Organism: Homo sapiens
Source: Harmonizome dataset CMAP Signatures of Differentially Expressed Genes for Small Molecules
Set type: small molecule perturbation
Association: gene-small molecule associations by differential expression of gene following small molecule perturbation
Measurement: gene expression by microarray

Increased expression (99):
ITGA2B, CSF1, GRIK2, CEACAM1, HROB, KCNG1, ZNF334, INPP4A, PQBP1, BMP1, C1orf54, GREM1, RARG, GLYAT, DNAH17, RB1, URB1, JAG1, CUL3, COL4A3, GUCY1A2, PRKX, S100A11, DHX34, SLC34A2,
LOX, ARHGEF12, GABRR2, PLXND1, RRP12, COL8A1, SOX21, PDIA2, SERPINB13, CNGB3, CTNND2, CD82, APOE, LTBP4, ELP6, CSHL1, MTUS1, SYNE3, SARM1, PPIL2, CLSTN3, CSPG4, LYL1, ERAP1, ERN2,
QPCT, APC, NGF, DTNB, TFEB, STON1, NPR1, TBC1D30, KLHL22, PHLDB1, ANXA2P1, FAM163A, ENTPD4, RGS12, BACH2, GJA8, SPTBN5, ELK4, ZIM2, FOXN3, NDUFA5, CACNA1S, RABGAP1, CNN1, PPP3R1,
NF1, HIC2, LDAH, DGKE, HIPK3, NCR1, HOXB5, GGT1, RPS6KA2, PRAMEF11, LAT2, SAMSN1, PROSER1, SPINK1, DOCK6, GALNT14, NAB2, RREB1, B3GAT1, HOMER3, N4BP2L1, LOC202181, ZNF268, LIPG

Decreased expression (99):
ABCB8 ACADS ALG12 ALPK1 ARHGAP10 ARHGEF16 ASCC1 B3GALT4 B4GALNT1 B9D2 CCDC198 CCDC69 CDADC1 CDIP1 CDK6 CDKN1A CENPO CHMP6 CIRSR COG7 CTSF DCAF4 DDX31 EDAR ENTPD5
EXD3 EYA4 FAM184A FBRS FBXO2 FBXW7 FKBP5 FMO4 FRS2 FUT1 GSTCD H1-6 H2AC13 H2AC14 H2AC17 H3C3 HIVEP3 HLA-DMA HSD17B14 IL12A IQCC KCTD15 KIF13B KLHL36 LOC257152
LRRC37A4P MACF1 MED15 MFGE8 MFSD11 MGC12488 MRPL46 MRPS18C MTERF4 MUC3B NFKBIL1 NXPH4 ODF2 OPA3 OR1G1 OR7E47P PAFAH2 PARM1 PLD3 PLEKHA6 POLR3D PRKG2 PRR7 PTK6 PTPRS
QSER1 RBMS3 ROM1 SAYSD1 SCN1B SEMA4D SLC12A8 SLN SMARCB1 SPTBN2 SSBP3 STK25 THBS3 TICAM1 UNKL WDR33 YPEL1 ZBTB22 ZDHHC18 ZFP30 ZMAT5 ZNF415 ZNF446 ZNF76

Gene list: hyoscyamine-5099
# BRD-K25662647_FU_JMBII105B_A375_6.0_h_10.0_um

Organism: Homo sapiens
Source: Harmonizome dataset LINCS L1000 CMAP Signatures of Differentially Expressed Genes for Small Molecules
Set type: small molecule perturbation
Association: gene-small molecule associations by differential expression of gene following small molecule perturbation
Measurement: gene expression by L1000 assay

Increased expression (46):
1060P11.3, GLUL, NFIL3, STC1, MMP1, PGF, KIF1B, SERPINH1, TPP1, LOX, SLPI, UCHL1, HMOX1, GOLGA8A, G0S2, CTSB, CCND2, UCP2, FAM171A1, TNFRSF11B, NTRK2, PLPP3, KRT15, TDO2, NUPR1,
STC2, CHI3L1, AHNAK2, NEO1, SCG5, SLC7A8, PFN2, TSPYL5, CHI3L2, SCUBE2, CCL4, OXTR, ZMAT3, PIP, KRT17, VCAM1, HSPA6, FOLR1, AQP1, KYNU, GCLM

Decreased expression (44):
- ALDH1A1 (aldehyde dehydrogenase 1 family member A1)
- C7 (complement C7)
- PCNA (proliferating cell nuclear antigen)
- STK39 (serine/threonine kinase 39)
- CTSH (cathepsin H)
- LRRC59 (leucine rich repeat containing 59)
- FGFR3 (fibroblast growth factor receptor 3)
- S100A10 (S100 calcium binding protein A10)
- MYOF (myoferlin)
- C1orf116 (chromosome 1 open reading frame 116)
- TUBB2A (tubulin beta 2A class IIa)
- DPYSL2 (dihydropyrimidinase like 2)
- PMM2 (phosphomannomutase 2)
- PRNP (prion protein (Kanno blood group))
- HOXA10 (homeobox A10)
- TNS3 (tensin 3)
- ANXA3 (annexin A3)
- TOB1 (transducer of ERBB2, 1)
- IER3 (immediate early response 3)
- SPINK1 (serine peptidase inhibitor Kazal type 1)
- TOX3 (TOX high mobility group box family member 3)
- PHLDA2 (pleckstrin homology like domain family A member 2)
- EXT1 (exostosin glycosyltransferase 1)
- DUSP6 (dual specificity phosphatase 6)
- NEDD9 (neural precursor cell expressed, developmentally down-regulated 9)
- MBNL2 (muscleblind like splicing regulator 2)
- CAV1 (caveolin 1)
- SNRPB (small nuclear ribonucleoprotein polypeptides B and B1)
- JCHAIN (joining chain of multimeric IgA and IgM)
- F2RL1 (F2R like trypsin receptor 1)
- HES1 (hes family bHLH transcription factor 1)
- LIMCH1 (LIM and calponin homology domains 1)
- TFRC (transferrin receptor)
- HPGD (15-hydroxyprostaglandin dehydrogenase)
- G3BP2 (G3BP stress granule assembly factor 2)
- VAMP8 (vesicle associated membrane protein 8)
- CYCS (cytochrome c, somatic)
- MRPL33 (mitochondrial ribosomal protein L33)
- ZDHHC11 (zDHHC palmitoyltransferase 11)
- PLN (phospholamban)
- RFC2 (replication factor C subunit 2)
- ADGRG6 (adhesion G protein-coupled receptor G6)
- FBXL12 (F-box and leucine rich repeat protein 12)
- CARD10 (caspase recruitment domain family member 10)
BRD-K09863466
Homo sapiens, Harmonizome dataset LINCS L1000 CMAP Chemical Perturbation Consensus Signatures

Set type: small molecule perturbation
Association: gene-small molecule associations by differential expression of gene following small molecule perturbation
Measurement: gene expression by L1000 assay

Increased expression (222):
PIK3R3, THUMPD1, ITPR1, ALG13, PDE10A, GABRA6, HMMR, CA8, BCL9, PEX12, WDR19, CTSK, ZNF267, MATCAP2, RPGRIP1L, ARG2, BRD8, TCEAL9, LRRC49, ZNF200, CSAD, ZCCHC10, CDR1, PIKFYVE, DNAJC12,
ZNF222, MED21, PIK3C3, HNRNPH2, NXT2, DGKB, RPS18, RPAP3, GPR85, TMEM135, RAD51AP1, FGFR1, HOXC10, GLA, SLC44A1, EYA1, RECQL, RAB5B, SETBP1, PDCD4, MRFAP1L1, ZFYVE26, NR1H3, POLR2J4, ZFP30,
MMP16, SRPK2, BTN2A2, RELN, FNTA, KIAA0586, FAM204A, PSD3, TBX3, GHR, IFT70A, DNAJC16, CCDC30, ZNF226, YEATS4, ZNF484, STEAP1, GAS1, SLC35E3, KLHL20, MFAP1, BNIP3L, ZNF84, LRCH3, TTC33,
IFT74, PPP1R9A, SPATA7, ZNF423, DENND4A, BMPR1A, NRN1, TCIM, DNM3, TCEAL1, KRIT1, PDCL, SDHAF3, KLHL3, BBS4, PTGIS, ECM2, PCLO, DNAJC28, TBC1D15, GLRB, PLAG1, PRPSAP2, OLAH, FAM174B,
SLC16A4, ZNF12, IRF2, COL14A1, NIT1, ZNF107, KCNAB1, ASPN, TVP23B, NSUN7, CLCN5, VEZT, TRIM38, PDGFRL, RHOQ, LRP2BP, AMOT, TERF2, EEF1AKMT3, ABHD18, ZNF235, FOXA1, EPM2A, ADAM12, CPD,
H2AZ1, SERINC5, PCDHA2, NEK2, SCN1A, TSPAN9, SSX1, SLC61A1, ORC5, ZNF254, GAD1, M6PR, NUMB, LGR5, TRIP11, NAIP, MSR1, POLG2, ARMCX6, NEK1, ANO3, GGNBP2, TRPS1, SRD5A3, OLFM4,
CCT6B, KERA, CFAP69, CHRDL1, PLCB4, ZNF529, NSMCE4A, MMP9, EOLA2, CNOT2, MON2, STAM2, CEP97, COA1, ZBED8, ZNF430, WBP11, GPR6, HS3ST1, RNF13, DGLUCY, CCDC121, FBXL14, CROT, SPP1,
COL15A1, FAM186A, TOX3, MN1, TMF1, MANSC1, ZNF518A, NRIP3, FKBP15, TGFBR3, BET1, ANKRD17, CCN4, THAP10, TRIM9, YARS2, CEP72, DHRS2, LRRC37A3, WDFY3, MAGI2, RNF41, IST1, ATG14, CYLC1,
IFT22, G3BP2, HOXC6, FCF1, KLRC3, SAP30, CRNKL1, PIK3R1, ZBTB1, SLC30A1, MXRA5, WDR59, NME5, ST18, RAI2, NUDT13, PHOX2A, ZNF432, ZNF345, ANKRA2, SERTAD3, PSME3IP1

Decreased expression (445):
FRS3, KCNS1, OR1F2P, RPIA, AVP, CBX2, LILRB1, GLRA2, SOX21, PRKACA, TACR3, MAST1, TSPAN32, GPR173, DNASE1L2, CTNNA3, GJD2, DENND1C, MRPL12, CALY, GFRA3, P2RY2, ADISSP, ARFRP1, BOP1,
OVOL2, MYH7B, ATAD3A, PYY2, TOLLIP, EFNA2, OBSCN, BMP15, HROB, ALLC, ZBTB7B, PYY, PCYT2, HRAS, PHKG1, DHX34, CLN6, EPN1, PPP1R14B, RNF126, TAF1C, PPDPF, ZNRF4, DUS1L, ST3GAL4,
LILRB3, ZNF787, BAK1, ITPRID2, PRDM8, RAD23A, DOK3, TOP6BL, DGKQ, MBD3, RNF208, SH3BP1, FGF22, SPMAP2, TPSD1, ROBO4, KLK10, FGF21, HOXA3, PTCRA, HRH2, HEYL, EMX1, DLEC1, KLF15,
STX10, CLPTM1, COL4A2, FUT7, HGH1, ST7L, GAS8-AS1, ZFTRAF1, SAMD4B, SIGLEC5, CPTP, PRPF31, POU5F1P3, DNAAF8, RHOD, CASR, RRP9, UBE2S, ACTB, TGM3, TRIM46, OXCT2, PPIL6, PREP, GJB4,
ATG3, USP39, GRIK4, ANAPC1, SLC9A3, ABHD8, NR1H2, AKT2, ARHGDIA, GRM2, C6orf15, PTPA, SLC6A13, NTN1, NDOR1, SIT1, CARM1, CD1B, SLC17A4, MAP3K10, FZD9, KCNQ4, APOL5, POU5F1B, TMSB10,
ART4, GADD45A, MYO15B, FGF6, FKBP8, HTR1D, GNB2, PFKFB1, DMAC2, TMEM259, DNM2, SH3BP2, DNASE1L3, SLC47A1, SLC25A10, PRMT1, TP73, CLDN9, SRM, GJA8, CDHR5, NUDT3, CNOT3, C1orf35, DPM2,
CD1D, SNAPC2, TUBB6, TMEM59L, MMP17, AGPAT2, CHRNE, NMRK2, TRMT1, CCL23, TOM1L2, UBE2M, RAB3D, HS6ST1, RAB11B, FOXL1, RAB35, CDC37, PPP6R1, TRPM6, ESRRA, CLUH, MAPK3, CD302, CATSPERZ,
ZFP36L1, DDX51, OR1A2, PDGFB, ATOH1, CHRM5, GIPC1, COX5A, SOX14, CHRNA3, GPAA1, PTGES2, NDUFA3, RNF126P1, AP2M1, BCL2L10, TADA2A, TEX261, GRK2, ODF1, CRYBB3, HNRNPUL2, HSF1, PPP2R1A, PCDHGA3,
OR1D2, ESD, STX11, CLIC3, ADGRB1, URM1, MRPL23, ARTN, SOCS7, CYP4F12, RNPEPL1, SPOUT1, U2AF2, DHRS12, ISOC2, DISC1, RUVBL2, NDST1, GFRA4, SERPINE1, ARMC6, GRIN1, PTCH2, GET1, PSORS1C1,
ZBTB32, KRT81, CYP11A1, AAMP, SLC6A3, TAF6L, TSPO2, NCAPH2, HSPD1, SCRIB, MAPRE3, NCR2, HCN2, PAX7, TBC1D22A, KLK14, PRKCG, LHX5, ARPC1A, GNRH2, FBXW2, EDA2R, ALDH3A1, PRB1, BTNL8,
WNT6, ADAM19, PRRG2, GFUS, EXTL1, GPR135, TNS4, SLC25A42, HTR3B, CCT5, FGR, KCNC4, SCARB1, ATF6B, MTDH, TUBA8, LENEP, OTOF, PRPF19, SLC7A1, CNPY3, GNAI2, ALPP, HTR1B, ZNF324B,
CD33, PLEKHG6, SRY, SIGIRR, POLD1, TEF, TOMM40, NPBWR2, IFRD2, KLC2, MTNR1A, MALL, GAMT, SLURP1, LCN1, EPAS1, EPS8L2, OSBPL7, FFAR3, GAST, TIMM44, KCNE2, TBC1D17, S100G, TIMCC,
SUPT20H, ASB6, ILRUN, CDT1, CACNA1E, CIZ1, SNN, ACBD4, MYL11, CCKBR, AANAT, SELENOW, POU3F3, CCDC70, COL4A1, CRYBA4, ZPR1, SNCB, CC2D1A, PDE6G, NEK3, PSMF1, MTA2, SH3GLB2, ACTN3,
NOC2L, RXFP3, RXRA, PRKAR1B, WNT7A, ANKRD2, AGPAT1, CALB2, NPAS1, EDN1, B3GAT3, RASA3, DAGLA, CCL1, FOXE3, SCRT1, TAF10, AVPR1B, ALPL, FAAP100, CACNA1B, BCL11A, DRG2, SLC1A7, GSK3A,
KMT2D, NSMF, SLC66A1, HSD3B2, POMC, MOS, KRT76, EHMT1, GTPBP3, GABBR2, EFCC1, PPP5C, PAK4, CA6, RASSF7, CHRNB2, PRDM14, RAC3, OLA1, PRRG3, CACFD1, BAIAP2, NCLN, GJA3, EXOSC5,
IDUA, TRAF2, LRFN4, CD1A, RPS6KB2, NRGN, KCNQ1, AEN, SET, B3GNT4, NCOA2, MAP3K19, PIDD1, FAM120A, SEMA6B, FLNA, KMT5A, LMTK2, ATP5F1D, EPS8L3, RUSC2, GDF2, KCNQ3, SBF1, PSORS1C2,
MAP2K2, CBLC, RNASET2, AQP6, SMYD5, RFX2, EHBP1L1, GJB3, CFL1, IHH, VWA7, LIMK1, SLC38A12, TMED9, TNNT1, ATP8A2, BAX, ZNF428, CHRNA4, TTLL12, HOXB1, LTK, ABCG4, SPANXD, KANSL3,
SHARPIN, KLHDC8A, LMF2, TMSB4Y, HOXC8, CDC42EP1, LLGL1, AMHR2, TH, BYSL, BSG, TGM5, FAM53B, GSTM2, HR, PHF11, PNOC, PLA2G2E, EDN2, FOXN1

● ● ● ● ●

EXERCISE REQUIREMENTS: The required answer is the run of lines above, starting at the line with "- DUSP6 (dual specificity phosphatase 6)" and ending at the line with "- ZDHHC11 (zDHHC palmitoyltransferase 11)", reproduced exactly with both ends.

SOLVED PROBLEM:
- DUSP6 (dual specificity phosphatase 6)
- NEDD9 (neural precursor cell expressed, developmentally down-regulated 9)
- MBNL2 (muscleblind like splicing regulator 2)
- CAV1 (caveolin 1)
- SNRPB (small nuclear ribonucleoprotein polypeptides B and B1)
- JCHAIN (joining chain of multimeric IgA and IgM)
- F2RL1 (F2R like trypsin receptor 1)
- HES1 (hes family bHLH transcription factor 1)
- LIMCH1 (LIM and calponin homology domains 1)
- TFRC (transferrin receptor)
- HPGD (15-hydroxyprostaglandin dehydrogenase)
- G3BP2 (G3BP stress granule assembly factor 2)
- VAMP8 (vesicle associated membrane protein 8)
- CYCS (cytochrome c, somatic)
- MRPL33 (mitochondrial ribosomal protein L33)
- ZDHHC11 (zDHHC palmitoyltransferase 11)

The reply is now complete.